Skip this step if the selected dataset is RealMem.

bash examples/trace_memory_lifecycle_with_membase/run_traced_evaluation.sh

The outputs include:

• Evaluation results at <search_results_path>_evaluation.json.
• Per-user evaluation graphs at <save_dir>/traced_data/<user_id>/graph_evaluation.json.

The evaluation graph imports and extends the user's search graph, tracing how retrieved memories are used in the response stage, and how the LLM-as-a-Judge metrics are computed.

Tip

You can adjust qa_model for question answering and judge_model for LLM-as-a-Judge evaluation in run_traced_evaluation.sh. You can also tune qa_batch_size and judge_batch_size based on your API limits. Make sure top_k matches the value used in run_traced_search.sh, and set end_idx according to the sample_size used in run_traced_construction.sh. To reproduce the execution-graph data generation in the MemTrace paper, use GPT-4.1 mini as the question-answering model and Claude Opus 4.5 as the judge model. For RealMem, memory evaluation is completed during memory construction, and its question-answering model, judge model, API config path can be adjusted in realmem_eval_config.json.

Note

This example focuses on tracing the memory lifecycle and reproducing the execution-graph data generation used in the MemTrace paper. If you also use these scripts for memory-system performance evaluation, please note the following protocol details.
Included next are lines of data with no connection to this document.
Purine and Pyrimidine Biosynthesis in Desulfospira joergensenii DSM 10085
Subsystem of EMBL GEMs Desulfospira joergensenii DSM 10085, a genome-scale metabolic model of Desulfospira joergensenii DSM 10085. It holds 23 reactions and 31 genes.
The model file names no subsystems; reactions are grouped by the subsystem or pathway that their identifiers have in BiGG, VMH, KEGG or MetaCyc.

1. Adenylosuccinate synthase (ADSS), EC 6.3.4.4
   L-Aspartate + GTP + IMP => N6-(1,2-Dicarboxyethyl)-AMP + GDP + 2 H+ + Phosphate  (cytosol)
   Genes: WP_022669373.1

2. Adenylsuccinate lyase (ADSL1r), EC 4.3.2.2
   N6-(1,2-Dicarboxyethyl)-AMP <=> AMP + Fumarate  (cytosol)
   Genes: WP_022663753.1 or WP_022665381.1

3. Adenylosuccinate lyase (ADSL2r), EC 4.3.2.2
   (S)-2-[5-Amino-1-(5-phospho-D-ribosyl)imidazole-4-carboxamido]succinate <=> 5-Amino-1-(5-Phospho-D-ribosyl)imidazole-4-carboxamide + Fumarate  (cytosol)
   Genes: WP_022663753.1 or WP_022665381.1

4. Phosphoribosylaminoimidazolecarboxamide formyltransferase (AICART), EC 2.1.2.3
   10-Formyltetrahydrofolate + 5-Amino-1-(5-Phospho-D-ribosyl)imidazole-4-carboxamide <=> 5-Formamido-1-(5-phospho-D-ribosyl)imidazole-4-carboxamide + 5,6,7,8-Tetrahydrofolate  (cytosol)
   Genes: WP_022667460.1 or WP_022667461.1

5. IMP cyclohydrolase (IMPC), EC 3.5.4.10
   H2O + IMP <=> 5-Formamido-1-(5-phospho-D-ribosyl)imidazole-4-carboxamide  (cytosol)
   Genes: WP_022667460.1 or WP_022667461.1

6. Phosphoribosylglycinamide formyltransferase (GARFT), EC 2.1.2.2
   10-Formyltetrahydrofolate + N1-(5-Phospho-D-ribosyl)glycinamide <=> N2-Formyl-N1-(5-phospho-D-ribosyl)glycinamide + H+ + 5,6,7,8-Tetrahydrofolate  (cytosol)
   Genes: WP_022666945.1

7. Phosphoribosylformylglycinamidine synthase (PRFGS), EC 6.3.5.3
   ATP + N2-Formyl-N1-(5-phospho-D-ribosyl)glycinamide + L-Glutamine + H2O => ADP + 2-(Formamido)-N1-(5-phospho-D-ribosyl)acetamidine + L-Glutamate + H+ + Phosphate  (cytosol)
   Genes: WP_022664193.1 and WP_027362426.1

8. Phosphoribosylaminoimidazole synthase (PRAIS), EC 6.3.3.1
   ATP + 2-(Formamido)-N1-(5-phospho-D-ribosyl)acetamidine => ADP + 5-amino-1-(5-phospho-D-ribosyl)imidazole + 2 H+ + Phosphate  (cytosol)
   Genes: WP_022667785.1 or WP_022669166.1

9. Phosphoribosylaminoimidazole carboxylase (AIRC2), EC 6.3.4.18
   5-amino-1-(5-phospho-D-ribosyl)imidazole + ATP + Bicarbonate => 5-phosphoribosyl-5-carboxyaminoimidazole + ADP + H+ + Phosphate  (cytosol)
   Genes: WP_022663664.1

10. Phosphoribosylaminoimidazole carboxylase (mutase rxn) (AIRC3), EC 5.4.99.18
   5-amino-1-(5-phospho-D-ribosyl)imidazole-4-carboxylate <=> 5-phosphoribosyl-5-carboxyaminoimidazole  (cytosol)
   Genes: WP_022663664.1

11. Aspartate carbamoyltransferase (ASPCT), EC 2.1.3.2
   L-Aspartate + Carbamoyl phosphate => N-Carbamoyl-L-aspartate + H+ + Phosphate  (cytosol)
   Genes: WP_022669423.1

12. Dihydroorotase (DHORTS), EC 3.5.2.3
   (S)-Dihydroorotate + H2O <=> N-Carbamoyl-L-aspartate + H+  (cytosol)
   Genes: WP_022665888.1 or WP_022668510.1

13. CTP synthase (glutamine) (CTPS2), EC 6.3.4.2
   ATP + L-Glutamine + H2O + UTP => ADP + CTP + L-Glutamate + 2 H+ + Phosphate  (cytosol)
   Genes: WP_022664148.1

14. Dihydroorotic acid (menaquinone-8) (DHORD5)
   (S)-Dihydroorotate + Menaquinone 8 => Menaquinol 8 + Orotate  (cytosol)
   Genes: WP_022664787.1 and WP_022665454.1

15. Orotate phosphoribosyltransferase (ORPT), EC 2.4.2.10
   Orotidine 5'-phosphate + Diphosphate <=> Orotate + 5-Phospho-alpha-D-ribose 1-diphosphate  (cytosol)
   Genes: WP_022665453.1

16. Glutamine phosphoribosyldiphosphate amidotransferase (GLUPRT), EC 2.4.2.14
   L-Glutamine + H2O + 5-Phospho-alpha-D-ribose 1-diphosphate => L-Glutamate + Diphosphate + 5-Phospho-beta-D-ribosylamine  (cytosol)
   Genes: WP_022665840.1 or WP_022665867.1

17. Phosphoribosylglycinamide synthase (PRAGSr), EC 6.3.4.13
   ATP + Glycine + 5-Phospho-beta-D-ribosylamine <=> ADP + N1-(5-Phospho-D-ribosyl)glycinamide + H+ + Phosphate  (cytosol)
   Genes: WP_022667416.1 or WP_022667785.1

18. GAR transformylase-T (GART), EC 2.1.2.-
   ATP + Formate + N1-(5-Phospho-D-ribosyl)glycinamide => ADP + N2-Formyl-N1-(5-phospho-D-ribosyl)glycinamide + H+ + Phosphate  (cytosol)
   Genes: WP_022664669.1

19. IMP dehydrogenase (IMPD), EC 1.1.1.205
   H2O + IMP + NAD+ => H+ + NADH + Xanthosine 5'-phosphate  (cytosol)
   Genes: WP_022664889.1 or WP_022668007.1 or WP_022668546.1 or WP_022668667.1

20. GMP synthase (GMPS), EC 6.3.5.2
   ATP + Ammonium + Xanthosine 5'-phosphate => AMP + GMP + 2 H+ + Diphosphate  (cytosol)
   Genes: WP_022669016.1 or WP_027362545.1 or WP_027363155.1

21. GMP synthase (GMPS2), EC 6.3.5.2
   ATP + L-Glutamine + H2O + Xanthosine 5'-phosphate => AMP + L-Glutamate + GMP + 2 H+ + Diphosphate  (cytosol)
   Genes: WP_022669016.1 or WP_027362545.1 or WP_027363155.1

22. Orotidine-5'-phosphate decarboxylase (OMPDC), EC 4.1.1.23
   H+ + Orotidine 5'-phosphate => CO2 + UMP  (cytosol)
   Genes: WP_022664100.1

23. Phosphoribosylaminoimidazolesuccinocarboxamide synthase (PRASCSi), EC 6.3.2.6
   5-amino-1-(5-phospho-D-ribosyl)imidazole-4-carboxylate + L-Aspartate + ATP => (S)-2-[5-Amino-1-(5-phospho-D-ribosyl)imidazole-4-carboxamido]succinate + ADP + H+ + Phosphate  (cytosol)
   Genes: WP_022668564.1

Genes: WP_022663753.1, WP_022665381.1, WP_022669373.1, WP_022667460.1, WP_022667461.1, WP_022663664.1, WP_022669423.1, WP_022664148.1, WP_022664787.1, WP_022665454.1, WP_022665888.1, WP_022668510.1, WP_022666945.1, WP_022664669.1, WP_022665840.1, WP_022665867.1, WP_022669016.1, WP_027362545.1, WP_027363155.1, WP_022664889.1, WP_022668007.1, WP_022668546.1, WP_022668667.1, WP_022664100.1, WP_022665453.1, WP_022667416.1, WP_022667785.1, WP_022669166.1, WP_022668564.1, WP_022664193.1, WP_027362426.1
63. 5-amino-6-(5-phosphoribosylamino)uracil reductase (APRAUR), EC 1.1.1.193
   5-Amino-6-(5'-phosphoribosylamino)uracil + H+ + Nicotinamide adenine dinucleotide phosphate - reduced => 5-Amino-6-(5'-phosphoribitylamino)uracil + Nicotinamide adenine dinucleotide phosphate  (cytosol)
   Genes: WP_013545145.1

64. Pyrimidine phosphatase (PMDPHT), EC 3.1.3.-
   5-Amino-6-(5'-phosphoribitylamino)uracil + H2O => 4-(1-D-Ribitylamino)-5-aminouracil + Phosphate  (cytosol)

65. GTP diphosphokinase (GTPDPK), EC 2.7.6.5
   ATP + GTP => AMP + Guanosine 3'-diphosphate 5'-triphosphate + H+  (cytosol)
   Genes: WP_013544860.1

66. Guanosine 3'-diphosphate 5'-triphosphate 3'-diphosphatase (GDPTPDP), EC 3.1.7.2
   Guanosine 3'-diphosphate 5'-triphosphate + H2O => GTP + Diphosphate  (cytosol)
   Genes: WP_013544860.1

67. Hydroxyethylthiazole kinase (HETZK), EC 2.7.1.50
   4-Methyl-5-(2-hydroxyethyl)-thiazole + ATP => 4-Methyl-5-(2-phosphoethyl)-thiazole + ADP + H+  (cytosol)

68. Hydroxymethylpyrimidine kinase (ATP) (HMPK1), EC 2.7.1.49
   4-Amino-5-hydroxymethyl-2-methylpyrimidine + ATP => 4-Amino-2-methyl-5-phosphomethylpyrimidine + ADP + H+  (cytosol)
   Genes: WP_026501095.1

69. 3-methyl-2-oxobutanoate hydroxymethyltransferase (MOHMT), EC 2.1.2.11
   3-Methyl-2-oxobutanoate + H2O + 5,10-Methylenetetrahydrofolate => 2-Dehydropantoate + 5,6,7,8-Tetrahydrofolate  (cytosol)
   Genes: WP_013544869.1

70. 2-dehydropantoate 2-reductase (DPR), EC 1.1.1.169
   2-Dehydropantoate + H+ + Nicotinamide adenine dinucleotide phosphate - reduced => Nicotinamide adenine dinucleotide phosphate + (R)-Pantoate  (cytosol)
   Genes: WP_013544924.1

71. Pantothenate synthase (PANTS), EC 6.3.2.1
   Beta-Alanine + ATP + (R)-Pantoate => AMP + H+ + (R)-Pantothenate + Diphosphate  (cytosol)
   Genes: WP_013544868.1

72. Pantothenate kinase (PNTK), EC 2.7.1.33
   ATP + (R)-Pantothenate => D-4'-Phosphopantothenate + ADP + H+  (cytosol)
   Genes: WP_013544499.1

73. Phosphopantothenate-cysteine ligase (PPNCL2), EC 6.3.2.5
   D-4'-Phosphopantothenate + CTP + L-Cysteine => N-((R)-4-Phosphopantothenoyl)-L-cysteine + CMP + H+ + Diphosphate  (cytosol)
   Genes: WP_026501181.1

74. Phosphopantothenoylcysteine decarboxylase (PPCDC), EC 4.1.1.36
   N-((R)-4-Phosphopantothenoyl)-L-cysteine + H+ => CO2 + Pantetheine 4'-phosphate  (cytosol)
   Genes: WP_026501181.1

75. Pantetheine-phosphate adenylyltransferase (PTPATi), EC 2.7.7.3
   ATP + H+ + Pantetheine 4'-phosphate => Dephospho-CoA + Diphosphate  (cytosol)
   Genes: WP_013544980.1

76. Dephospho-CoA kinase (DPCOAK), EC 2.7.1.24
   ATP + Dephospho-CoA => ADP + Coenzyme A + H+  (cytosol)
   Genes: WP_013544369.1
Polypeptide chain elongation in Sphingomonas leidyi

Class: Protein biosynthesis. Proteins placed by automatic annotation (unreviewed entries).

Other members. Genes: efp (FHR20_001454, A0A7X5UYH1)
Organism: Chaetomium globosum CBS 148.51. Proteins placed by automatic annotation (unreviewed entries).

Member. Genes: CHGG_04974 (Q2GZS2)
  ATP + H2O = ADP + phosphate + H(+) [RHEA:13065]

Pathway: polypeptide chain elongation (protein biosynthesis) in Chaetomium globosum CBS 148.51.
Organism: Holospora obtusa F1. Proteins placed by automatic annotation (unreviewed entries).

Other members. Genes: efp (P618_200966, W6TE07)

Pathway: polypeptide chain elongation (protein biosynthesis) in Holospora obtusa F1.
Polypeptide chain elongation in Promineifilum breve (SeqCode)

Class: Protein biosynthesis. Proteins placed by automatic annotation (unreviewed entries).

Other members. Genes: efp (CFX0092_A3041, A0A160T5Y3)
Organism: Labedella endophytica. Proteins placed by automatic annotation (unreviewed entries).

Other members. Genes: efp (ELQ94_03925, A0A3S0VAI5)

Pathway: polypeptide chain elongation (protein biosynthesis) in Labedella endophytica.
Organism: Isoptericola jiangsuensis. Proteins placed by automatic annotation (unreviewed entries).

Other members. Genes: efp (ATJ88_1944, A0A2A9EYE1)

Pathway: polypeptide chain elongation (protein biosynthesis) in Isoptericola jiangsuensis.
Polypeptide chain elongation in Agromyces binzhouensis

Class: Protein biosynthesis. Proteins placed by automatic annotation (unreviewed entries).

Other members. Genes: efp (ESO86_14745, A0A4Q2J9U7)
Organism: Caballeronia catudaia. Proteins placed by automatic annotation (unreviewed entries).

Other members. Genes: efp (AWB75_02059, A0A158AE64)

Pathway: polypeptide chain elongation (protein biosynthesis) in Caballeronia catudaia.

For Long-Context, we recommend setting context_window in long_context_config.json to 200000, since recent long-context models commonly support much larger context windows.

For EverMemOS, use the corrected reranker deployment command below for performance-sensitive runs:

CUDA_VISIBLE_DEVICES=0 vllm serve pretrained_models/Qwen3-Reranker-4B \
    --port 8001 \
    --served-model-name Qwen3-Reranker-4B \
    --gpu-memory-utilization 0.4 \
    --hf_overrides '{"architectures": ["Qwen3ForSequenceClassification"], "classifier_from_token": ["no", "yes"], "is_original_qwen3_reranker": true}'

For LoCoMo, we treat it as a multi-user conversation dataset. Both speakers are represented as users, and one shared memory layer is maintained for the whole trajectory. This differs from some prior LoCoMo evaluation setups that convert the data into human-assistant dialogues or maintain separate memories per speaker. Because of this protocol difference, performance numbers may not be directly comparable to those reported by such scripts.